── Data for this exercise

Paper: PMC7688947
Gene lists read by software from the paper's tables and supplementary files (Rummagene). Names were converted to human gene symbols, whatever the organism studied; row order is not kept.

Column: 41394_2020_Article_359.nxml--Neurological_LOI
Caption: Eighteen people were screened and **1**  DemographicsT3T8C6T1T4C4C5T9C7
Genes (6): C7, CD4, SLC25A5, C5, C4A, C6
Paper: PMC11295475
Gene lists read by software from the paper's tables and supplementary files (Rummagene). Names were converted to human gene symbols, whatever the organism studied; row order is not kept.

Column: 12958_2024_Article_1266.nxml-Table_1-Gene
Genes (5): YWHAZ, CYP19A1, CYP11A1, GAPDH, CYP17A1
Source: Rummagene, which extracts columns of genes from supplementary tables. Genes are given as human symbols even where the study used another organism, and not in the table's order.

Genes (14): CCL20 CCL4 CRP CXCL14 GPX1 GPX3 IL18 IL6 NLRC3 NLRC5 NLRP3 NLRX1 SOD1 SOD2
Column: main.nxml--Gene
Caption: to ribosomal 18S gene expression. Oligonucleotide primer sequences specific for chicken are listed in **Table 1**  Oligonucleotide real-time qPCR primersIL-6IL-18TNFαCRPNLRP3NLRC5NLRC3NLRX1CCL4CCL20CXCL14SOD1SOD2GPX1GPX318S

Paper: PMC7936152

────
── Data for this exercise

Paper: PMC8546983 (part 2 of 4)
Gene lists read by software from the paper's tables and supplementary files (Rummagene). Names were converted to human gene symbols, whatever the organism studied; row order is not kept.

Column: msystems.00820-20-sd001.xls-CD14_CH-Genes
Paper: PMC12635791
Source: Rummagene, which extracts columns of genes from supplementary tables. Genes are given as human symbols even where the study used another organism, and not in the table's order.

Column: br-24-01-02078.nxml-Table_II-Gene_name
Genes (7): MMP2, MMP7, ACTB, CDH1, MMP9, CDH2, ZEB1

────

• Exercise instructions
Looking at the records above, return exactly the lines from the line with "Column: main.nxml--Gene" to the line with "Paper: PMC7936152", both ends included.

• Answer section
Column: main.nxml--Gene
Caption: to ribosomal 18S gene expression. Oligonucleotide primer sequences specific for chicken are listed in **Table 1**  Oligonucleotide real-time qPCR primersIL-6IL-18TNFαCRPNLRP3NLRC5NLRC3NLRX1CCL4CCL20CXCL14SOD1SOD2GPX1GPX318S

Paper: PMC7936152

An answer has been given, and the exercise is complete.